Kelakuan-kelakuan di setiap peristiwa memuculkan banyak
pemikiran tentang cerminan tentang permasalahan di lingkungan sekitar. Diamana
banyak barang yang sesungguhnya miliknya sendiri malah dirusak untuk
kepentingannya. Itulah kehidupan, apa yang kita lakukan, sebenarnya sudah
tercemin dalam kehidupan dilingkungan kita. Manusia hanya makhluk yang
mencontoh dan meniru. Tinggal bagaimana cara berfikir kita dan cara memilih
mana yang baik dan buruk bagi kondisi kehidupan kita secara pribadi. Kadang
kejelekan dari kehidupan kita tidak ada orang yang tau, memang hati dan sikap
berbeda pandangan jika dilihat konsep nilainya.

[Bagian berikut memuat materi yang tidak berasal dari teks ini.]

Curated chemical-gene interactions, Comparative Toxicogenomics Database
Organism: Chilo suppressalis

The compound results in increased activity of protein:
- OCTBETA2R (PMID 22786641)

Interactions in context:
- Chlorpromazine inhibits the reaction [[the compound results in increased activity of OCTBETA2R protein] which results in increased abundance of Cyclic AMP] (PMID 22786641)
- Mianserin inhibits the reaction [[the compound results in increased activity of OCTBETA2R protein] which results in increased abundance of Cyclic AMP] (PMID 22786641)
- [the compound results in increased activity of OCTBETA2R protein] which results in increased abundance of Cyclic AMP (PMID 22786641)
- Phentolamine inhibits the reaction [[the compound results in increased activity of OCTBETA2R protein] which results in increased abundance of Cyclic AMP] (PMID 22786641)
- the compound binds to and affects the activity of TYRR protein (PMID 23129510)

Compound: Octopamine (MeSH D009655)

Perilaku yang menilai adalah
sesama manusia sendiri, sedangkan hati atau niat, yang menilai adalah yang
mempunyai kuasa untuk mengendalikan dan menciptakan hati. Yaitu Allah SWT. Manusia
hanya bisa menutup dari kesalahan kepada manusia, tapi manusia tidak bisa
menutupi Allah atas kesalahan yang dibuatnya.